# alimentary system

Organism: Caenorhabditis elegans
Source: WormBase anatomy annotations
Further genes annotated only to more specific terms: 12293

Genes expressed here (5):
- cbp-1 (Protein cbp-1): WBPaper00045253
- rib-1 (Exostosin-1 homolog): WBPaper00050624
- eat-20 (Abnormal pharyngeal pumping eat-20): partial, WBPaper00003907
- nac-3 (Sodium-dependent high-affinity dicarboxylate transporter 3): WBPaper00005726
- nac-1 (Sodium-dependent low-affinity dicarboxylate transporter 1): WBPaper00005726

Genes expressed here: WBPaper00041419 (5):
rcat-1, daf-12, aly-2, mep-1, ama-1

Identifier: WBbt:0005748
Parent terms: is a Organ system
Child terms with annotated genes: pharynx (7633); buccal cavity (7); anus (14); pharyngeal-intestinal valve (734); intestine (7591); rectum (2737); cloaca (2); proctodeum (10)
# r8 part of basolateral reticular formation

Organism: Mus musculus (genes given as human orthologs)
Source: Harmonizome dataset Allen Brain Atlas Adult Mouse Brain Tissue Gene Expression Profiles
Set type: tissue
Association: gene-tissue associations by differential expression of gene across tissues
Measurement: gene expression by in situ hybridization

High expression (747):
BTBD6, TPI1, ZP2, REEP1, TSTD1, C2CD4A, MS4A6A, NFE2L1, DHX37, STOX1, WNT2B, MRPL33, PSPN, WNT4, GPHA2, MRPL30, ACTA1, COPS9, GP9, TWNK, SCN9A, FGF20, E2F6, CLN8, WDFY4,
PRKAB1, NDUFV2, ENGASE, SYCP3, C8orf74, DNAI7, FAM90A1, MSGN1, ASB11, ANGPTL6, GTF3A, SLC25A5, TRIM35, TAS2R16, IRGM, COQ5, HMX1, ADGRE1, DOK4, TMCO5A, PAK4, AXIN1, PPHLN1, AMPH, FBXO44,
NOD2, WDR89, GPR183, POLR3A, CHP1, ING1, CMAS, ATXN1, PTPRT, OLA1, ZNF559-ZNF177, CPLX1, NAIF1, KLC2, OR13G1, SNX8, TIGD4, MTDH, DDIT4, ATP6V1E1, ATP6AP1, NOP9, CDCA4, DDX60, SNURF,
RGS19, KIF26B, DCN, KCNA7, TMED5, PHKG1, SLC16A6, PARP16, MAPK12, KDM5D, ATP6V0B, CADPS, SIGLEC9, SPOUT1, MOB3C, JUNB, SPDL1, AASS, RBIS, MAP7D1, ZNF362, NFKB1, JAK3, RPL14, BCKDK,
SMG8, RBMS1, CDC34, TAT, ZNF618, DHRS7, SRMS, RHOV, TBX15, EXOSC1, STMN3, PCYT1B, MALL, NFE2L2, PLEKHS1, PJA1, SCAND1, HYCC2, TBC1D15, SEZ6L2, KGD4, DNAJC21, NRCAM, XIAP, SLC6A14,
GDI2, METTL24, GPR157, WNT10B, ZFP69, TRMT10A, GGT6, SLC9A6, KLHL24, ST3GAL3, RSPO3, MUL1, ABTB2, PRELID3A, PEX6, ACRBP, HILPDA, ADORA3, KLC1, FOLR2, SLC4A8, SAXO4, PAQR7, NACA, MOAP1,
TIPRL, TSC22D1, CDC42BPB, ACBD3, ZMPSTE24, ASIC5, TNNT2, PRRX2, RTKN, SAT2, ATP4A, ZNF329, SETBP1, MARF1, WDR72, PRAF2, FSHB, ATG14, KHK, BORCS8, ADCYAP1R1, KRT28, VSNL1, TRDN, FOXR1,
CNIH1, DPYSL4, STOML2, OAS3, CDKN2D, PAK2, UFC1, KLF1, DRC3, CPLANE2, F11, THTPA, UBE3C, SLC38A1, IL12RB1, SLC9A8, RASSF5, ST8SIA4, LAMP1, AANAT, USP5, MAP4K5, TAS2R60, CCDC34, SCFD1,
PTER, OR13A1, ETHE1, SHE, DHX9, TUBB4A, NFX1, RPL35A, H3C8, SART3, HMGXB3, SLC2A3, PRSS42P, VEGFD, SLC35B3, TIMM13, PSMC1, PPP2R3C, DOCK8, SPRYD3, RBM38, LYZL6, HAPLN1, WDR70, MEFV,
SMPX, ASPNAT, MTF1, RAP2C, TMEM252, ARHGEF1, WDR27, MFSD6, RGSL1, MTMR2, RAB32, COX5A, SMG9, RCL1, STAB2, PSMD11, SYAP1, DIPK1A, ANAPC2, PRPF18, MT-ND3, PILRB, CCT4, MYB, TUT1,
PLG, PYGO2, SUMO1, PAQR3, CCS, SMYD4, IKBKB, SGF29, IL18RAP, PIK3CA, S1PR4, C1orf74, CYTH1, FCGBP, BICDL1, GNA14, POU2F3, UBE2N, EIF4B, RIC3, LSP1, PIGX, TAS2R1, HAO1, AGPAT4,
SPACA4, ECM1, AKAP11, FTO, ARHGAP35, SLC11A2, HLA-A, DTX3, SCARB1, DMRTA1, CBY2, BCAS3, SMURF1, CAPN3, VTA1, EIPR1, GPX7, SIAH3, RCC1L, ATP5IF1, MC3R, SAR1B, CASP8AP2, CRPPA, GPAT4,
KCNG1, DNAJB14, NTF4, WDTC1, SLC20A1, PNPO, ATP6AP2, PRKAR1B, ABCA7, KRT73, LOC100505478, FMN1, SLC5A1, ELOC, NDUFB10, CBY3, TTC9C, NOX3, BCL6B, ENY2, ARHGEF37, ADAMDEC1, SAMD3, MMP19, EEF1E1,
MFAP4, BIK, F2RL3, SCOC, REEP6, CYP2R1, ANKIB1, RDH16, MYBL2, RUSF1, VNN1, METTL14, TEAD4, SLC25A12, ANKRD46, TMC3, TIRAP, VPS35L, ANKAR, SRPRB, SLC15A5, FRMD4B, MRE11, SGCB, POC1B,
SURF1, GPHB5, FAM111A, TMEM150C, TMEM230, GHSR, APLF, CCM2, NDRG4, ZIK1, ANKRD33, KCTD5, OCIAD1, SNAPIN, SPICE1, MRPS21, ZNHIT1, CBX8, NCAPD2, NPVF, CRYGS, IL17F, LILRB4, RPL13A, PKD1L3,
COL2A1, NR1D1, BCAS2, LUM, PLAAT5, DNAJB12, MIF, SHH, SCPEP1, DCAF8, ELOF1, ETV3, TSC22D4, BEST2, RDX, COMMD9, GJD2, TCF25, TMTC2, TMEM25, PMEL, FLT1, MRFAP1, CDC50A, PTCD2,
NKIRAS2, MRPS7, NEU2, DND1, C12orf43, VPS37A, MYL6, CAMK2G, ZNF358, RPAP1, MYC, PLK3, PDE8A, OR4M1, VCP, DPYSL2, APBB1, NPDC1, LRSAM1, KRT4, FAM149B1, AKR1C3, TAF1D, LNPEP, ZFP1,
NSG1, GNG3, EPS15, ASB9, ARHGDIG, BPIFA3, ATOX1, CABP4, NAE1, CENPF, TSSK1B, FNDC11, NRG3, DUS1L, TNFRSF11B, APH1A, VEPH1, GTF3C6, FANCE, SNAP91, MOSPD3, BSG, HLCS, DNMT3A, ISG15,
ATP4B, EPGN, TAS2R38, TNFSF18, ARL5B, STAMBPL1, KLF7, COXFA4, LMNB1, ZNF654, MCC, HSPD1, HSPA14, ABCD4, TNFRSF21, LCOR, COQ3, FAM89A, CCR6, SLC6A15, SEMA4A, DPP6, ZZZ3, PGC, SLC35B4,
UBQLN1, RELB, PPIA, YIF1B, ERI2, VAMP5, SLC27A4, PIP5KL1, IZUMO3, CIB3, HTR7, SLC18A1, ZNF800, MS4A13, HMGA1, HECTD2, TRIP4, FSIP2, TAL2, MNS1, TYR, SLC44A3, CD48, DDT, APLNR,
SULT4A1, ZNF2, RGS10, CDCP2, AHSG, OR4C3, HDLBP, FJX1, TAS1R3, KARS1, NUDCD2, PRUNE2, USP18, RAB13, TLK2, SMG6, FBXO17, CHCHD2, ETNK1, RPL27A, APOBEC4, SNF8, GABARAP, SLC12A8, CCDC185,
MCM9, SLBP, GHITM, HSD17B7, GALNT12, PTPRM, DLX2, CDC20, ASB6, GRIN3B, IFT22, LY6G6D, FEZ2, LGALS9B, C9orf72, YIPF7, WDR31, METTL6, SLC39A14, HERC6, UTS2B, C1QL4, URB2, XPNPEP2, AQP11,
FAM163A, PSMC6, PHOX2A, MMP3, DHDDS, KAT5, NR4A2, AEN, TOP2A, EI24, ALMS1, C4orf50, RTN2, UBR4, JUN, TSACC, CYP1B1, CRLF2, RNF208, DCK, TAPBP, MBOAT1, MRPS18A, LRRIQ3, MAP3K20,
SYCN, CDK2AP1, MLXIPL, PCDHB2, SFRP2, GSDME, NFXL1, PRKD3, STX8, RPS11, PAM16, ATXN7L3, RAB11FIP5, RRP12, SLC35F6, GLS, SZT2, BTD, KCNA10, DCUN1D3, TRIM36, PFKM, CFAP298, GFUS, FBRS,
COIL, SPDYA, CXCL10, TAP1, CLTB, HCRTR1, PRKAR1A, TMEM117, MOSPD1, TYMS, TAAR2, PTPRR, UNC93A, ARHGEF10, POU4F1, HOXC6, TNFAIP6, PTTG1, CASS4, APOA5, ITGB1BP2, CD300LF, DDR1, PARVB, GPR108,
DTD1, C16orf78, DKK4, SIGMAR1, SLC33A2, SLIRP, AKAP12, TRAK1, DNAJC8, LIPE, OSTF1, C16orf86, GALNT4, NKPD1, NEK3, TULP1, KCNS3, ASTE1, PRMT3, GTF3C5, LIPI, ZBTB18, BRS3, ATP5PB, RABGAP1,
DET1, SYT13, TRIM28, SLC10A5, PAQR9, PUS7, LIG1, KCNA3, COL14A1, ZBTB7C, PURG, EPHX3, INO80D, BRD8, CPXCR1, FGFRL1, ODF2L, OSTC, GMFB, SLC1A7, STN1, RNF222, FSD1, HIGD2A, MAP6,
NR1H3, ACR, TMC4, ZNF408, CMBL, SBNO1, CLTA, TFB1M, TTC9, RAB2A, GORASP2, TMEM128, PRSS35, C1QBP, HEBP2, PFN2, DHRS1, PELO, C19orf53, CD302, NODAL, FARS2, EPPIN, RBCK1, TYMP,
RIGI, TRIOBP, BFSP1, TM9SF2, NMB, SMO, GBA1, DBH, LRRC73, SLC60A2, LRRC14, COMMD1, ZW10, CHRNA7, TMEM267, GEMIN5, HS3ST1, ARF4, RBM4B, WDR5B, ACAT2, LYNX1, TULP4, DPT, FBXO46,
SYNRG, ZNF24, CCT6A, PHACTR3, RERE, DRG1, CEP164, GNAT3, MICU3, CIMIP2B, DNAJB4, DCUN1D1, PFDN2, TANGO6, NRG4, PAX4, FADS3, DIO1, GLT1D1, GBE1, LAMA1, UBE2Q2

Low expression (744):
CCAR2, PDX1, SQOR, TJP2, VGLL2, C10orf53, ZNF334, SYNE2, CEMIP, TMEM245, CHRDL1, ELMO2, SLC25A18, ZNF43, CYP2C9, PIGL, NAA35, ARHGAP28, WNT3A, GPRC5C, WHR1, SDCCAG8, RNF135, DGKZ, FYCO1,
DNASE1L3, AMOTL2, OR56A3, EIF4EBP1, RMI1, CTSC, WNT2, DUSP23, OTUD6A, BANP, SIKE1, NCF2, CHRNA9, SLC17A9, PDE5A, CHP2, IFITM5, SELPLG, P2RX7, EGFR, ITGB2, OR10W1, UGT2A2, SIX5, ARSI,
SLC6A1, ZDHHC7, PSD2, FXR2, KDM5B, MYOG, SLC10A2, SOX18, CD44, SERTM1, MYT1L, HACL2, ZBTB22, ILK, ATP13A1, GPX8, ABHD13, ASRGL1, RGS13, SDHC, SVBP, SRSF7, CYP21A2, ZP1, GJC1,
KLK10, KATNAL1, OXNAD1, PCDHA6, HSD17B4, ESAM, HSPG2, FCSK, TEX56P, CYBA, MAP10, GPR3, DGAT2, ZKSCAN2, SLC71A2, RBM45, RP1L1, PGPEP1, RLN1, C9orf152, PTHLH, SMOX, CERS3, TEX9, CCDC158,
CCIN, TM4SF20, BPIFA2, MTMR4, VASH1, HMG20A, GATC, MEGF10, MYNN, EPS8L2, LRRTM1, SERPINB4, WTIP, TMEM63C, IFFO2, IFRD2, RELL1, ANO1, KAT2A, FBXO4, SLC22A1, TLX1, TBC1D20, INPP1, PTPN6,
GALNT5, PLAGL1, NEURL3, SDHAF3, STXBP4, TNNC1, WFIKKN2, ZNF416, ARHGEF7, ESPNL, KLF4, CNTROB, PAX3, ITGB8, PCDHGA8, UGT2A1, KIRREL3, ZNF426, F2RL1, CPSF7, TAFA3, TBC1D10A, NHLH2, SPINK1, CA5A,
VTN, MICAL1, ECT2, SP3, RSBN1, EGFL7, FAM110C, APOLD1, MND1, P2RX1, NKAIN4, RNF141, OR2T1, STIL, SESN2, FAM47A, NFKBIL1, GAL3ST3, BCAR3, CASP8, HNRNPH3, CLPS, UNC13B, DHRS7B, PES1,
SIX6, C1QA, TUBGCP5, CYP7B1, OPN1LW, MMP14, EFCAB5, ACVRL1, FADD, ELK4, ASTL, DNAAF3, S1PR3, ELP6, SETDB1, FAM107A, KCNK15, NOP2, ZSCAN5B, NXPE4, PPAT, PTPRA, SLC6A20, C1orf54, PLD4,
API5, PLEC, DIS3L2, PCK1, KRT79, SNX24, VSIG2, CHMP6, GTSF1, MVP, NOS2, CD300A, TRPM8, SHTN1, SLC11A1, UBTD2, SRSF6, FAM133B, TECRL, IL38, KCNJ9, ABL1, RPL11, USP2, ACOX1,
SNAI1, TVP23B, POLR2K, UBP1, COMMD7, SAXO5, ACAD10, PRPF6, CHD3, XRCC2, FKBP10, ADNP2, UGGT2, HEY2, TSKU, AIRIM, TRPV4, RHPN1, MPV17L2, EXOSC10, PAWR, CHRAC1, ITGB7, CIRSR, SPATA2,
AFAP1L1, NSMCE4A, ARHGEF6, CD38, ITPA, TYROBP, PPFIBP1, AGXT, LAPTM5, LACC1, SIRAL2, TREM2, TEKT5, MXD4, NUDT11, SLC16A11, SMYD5, C4orf17, ARHGEF5, DCAKD, SAP130, SLMAP, POMGNT1, DOCK3, CNOT9,
EPB41L2, GARRE1, CERT1, TRPA1, RTN4, CLNK, KIF16B, ZNF12, GKN1, CALCRL, PRSS57, METTL25B, JAZF1, SOX8, MACROH2A1, POFUT3, SPG21, DNAJC4, PDE10A, MBIP, GPR50, RNASE12, CLK4, NUCKS1, APBB1IP,
TRIM45, NME6, CHRNB2, IFT38, KPTN, C1QC, FAM32A, KCNF1, GABRA1, DHX16, KREMEN1, EXOC3L4, SORCS3, SASH3, BTBD7, SPTBN1, OAF, HMGN1, COCH, IL1RN, SEC61A1, SERTAD3, FBLN2, ARIH2, DMRTB1,
DSG1, RICTOR, A3GALT2, VSIR, YTHDF3, KMT5B, ZNF91, CAVIN3, UNC45A, LOC81691, NPHS2, USH2A, PCDHGA1, NCOA1, NDUFAF3, TFCP2L1, TBC1D13, RHPN2, DDX3X, ANGPTL7, CUL2, SLC26A1, KIF27, CTDSP2, ARID4A,
FGF2, ZDHHC14, HNRNPU, HNRNPL, RNASE13, RARS2, ZHX2, DPEP2, MAFF, MFSD2A, FNDC9, TNRC6B, DOCK5, SENP2, ARHGAP1, CCDC178, OSBPL11, DNASE1, PLCL2, GRIA2, MAN1A2, LRRC8B, GNB4, COQ9, ATP6V0A2,
SPMAP1, SLC2A2, TEX38, HGF, LRATD2, MED17, LARGE2, MOV10, DCLRE1A, SYNE4, EIF2AK2, NYAP2, MFAP3, CABIN1, CKAP2, FGF7, MMP25, RTTN, ZNF605, UBL4B, H2BC17, ZFP64, BARHL2, ST8SIA6, BCLAF1,
NFIX, NADK2, BST1, ART1, HNRNPH1, WNT5B, CDPF1, H2AZ2, PKDREJ, OVGP1, GAMT, AP4E1, RNASEL, HIF3A, RPGR, DDAH1, ZNF189, MYOD1, TMEM68, DPY19L3, ITPRIPL2, SLC1A3, NUDT16L1, PTPN21, C1orf185,
RDH10, PITPNM2, GPBP1, SOBP, DUOX1, CNOT3, NUP210L, OLFML3, SPAG5, NR2F1, TTC23L, VPS52, CCL5, C7orf25, ZNF280B, BLK, MYF6, ATF7IP, TRAIP, RPP25L, CES3, MYCL, LCN2, PPARA, ALDH4A1,
CCN5, ARCN1, IL20RB, RNF24, POLA2, PCED1B, NEMP2, DXO, FBXL7, SLC46A2, TCP11X2, GMNC, EEF1D, ABCC4, TRMT2A, FLCN, NR4A3, SETD4, LZIC, PRND, LAMP3, EFCAB9, ZNF664, KDM3A, QSOX2,
DCTN1, RHOU, GPR132, NUP214, DEUP1, AGBL5, PRKG1, ALAS1, POGK, SERGEF, RFX4, BGN, GNG5, SACK1C, TMEM229A, ZNF569, TRIT1, TSPAN15, ALX4, EEF1G, MED21, DAPK1, ALDH3A2, DCLK2, CIMIP5,
THRAP3, NDEL1, METAP2, HSD11B1, PCMTD2, PTPRC, SMARCD1, KRT14, LTBP1, GDPD4, DNAI4, OR5AR1, SCIN, NCOR1, USP4, C5orf46, MRPL38, PHPT1, KLHL30, STUM, ZSWIM3, CLIC1, DDX41, EPYC, TMEM47,
BLOC1S3, FLI1, PRDX6, CLVS1, CCNYL1, HABP2, DBX2, FBXO25, LNX2, LYSMD4, CCDC28A, PLAT, TSPYL1, CKAP4, SAMD14, FOXO3, MAFB, ERLEC1, WWTR1, MMP12, CDH19, OR52H1, COBLL1, PHACTR2, POLE,
NAAA, CCDC177, IL12A, GTPBP10, FERMT2, UCN, NOB1, LZTR1, SENP3, FZD3, ZEB2, SLC2A12, DCTN6, PRAP1, EIF3C, ZNF717, ANKRD42, GBX1, BMP1, MINDY4, MUC6, NR2F2, CEP128, TRIM6, UGT1A1,
PLEKHG6, TAF6L, USP24, ITGAV, CSTF3, CDK5R2, SH3PXD2B, CDH12, CPOX, BDH2, EXD2, ROM1, PHC1, BNC1, SRD5A2, PPEF1, PCDHGB6, FYN, ADGRA1, NAGPA, MCL1, PEX11G, RMP64, ELK3, UTP11,
SCLY, KDELR1, SSTR1, MID1IP1, ARFGAP3, GRIN2B, CFB, FAM81A, PPP1R16B, CLEC1B, SH2B1, LRP1, ARGLU1, TSPAN33, TMEM108, CXCL6, SLC27A1, PER2, SLC29A3, RASIP1, INTS14, ANAPC16, ITGAD, TMEM202, NONO,
PTBP1, THPO, PCED1A, SRPX2, ADGRL3, PDSS1, FOXJ2, NME7, SEMA4C, RRS1, RBM10, TMEM82, CCDC60, DNAH12, TIAL1, BHLHE40, ID1, LARS1, CTSF, CLIP2, PSMC3IP, WDR5, PABIR1, CSNK2A1, CHRND,
TRIM40, EMSY, CACNG1, RETREG2, MMP10, PRKCQ, PGLS, IDE, DERL1, RGS20, CDK17, CHN2, AMHR2, KCNK16, TUT4, ZC3H4, CDK19, DCLRE1C, MPRIP, DNTT, APIP, GAPVD1, KLK5, CD47, ZBTB33,
CAPG, IL25, SDK2, WDR17, RHOH, SH3KBP1, CDX1, TMEM212, ATAT1, AIDA, MPV17L, KLHL22, ZFP57, FPR2, BBS9, NEU3, EFNB1, ARL5C, DHRS4, SHISA7, SLC4A4, DNMBP, KLHL42, PIK3R2, PSMD14,
TTYH1, CUL1, ZFP36L1, C1QTNF4, CYLD, GKN2, MATR3, IGF2, MAK, RUMY1, SLC16A13, ZNF316, OSBPL3, ANGEL1, TOX, CDC27, CHD8, KANSL1, RASSF10, PIGS, VOPP1, NT5DC2, SLC7A11, SH3RF2, DERL2,
NOTO, C16orf90, CILK1, TRIL, PLIN5, PPP3CB, GGA1, GAPT, ACO1, SH3GL3, HOXC9, TAFA2, FAM20B, MLF2, PSMD3, SOX2, SFMBT1, COLGALT1, TBC1D8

* * *

* **What you are asked to do**: In the listing above, locate the line containing "rcat-1, daf-12, aly-2, mep-1, ama-1" and the line containing "Organism: Mus musculus", then transcribe both and every line between them verbatim.

* **Written response**:
rcat-1, daf-12, aly-2, mep-1, ama-1

Identifier: WBbt:0005748
Parent terms: is a Organ system
Child terms with annotated genes: pharynx (7633); buccal cavity (7); anus (14); pharyngeal-intestinal valve (734); intestine (7591); rectum (2737); cloaca (2); proctodeum (10)
# r8 part of basolateral reticular formation

Organism: Mus musculus (genes given as human orthologs)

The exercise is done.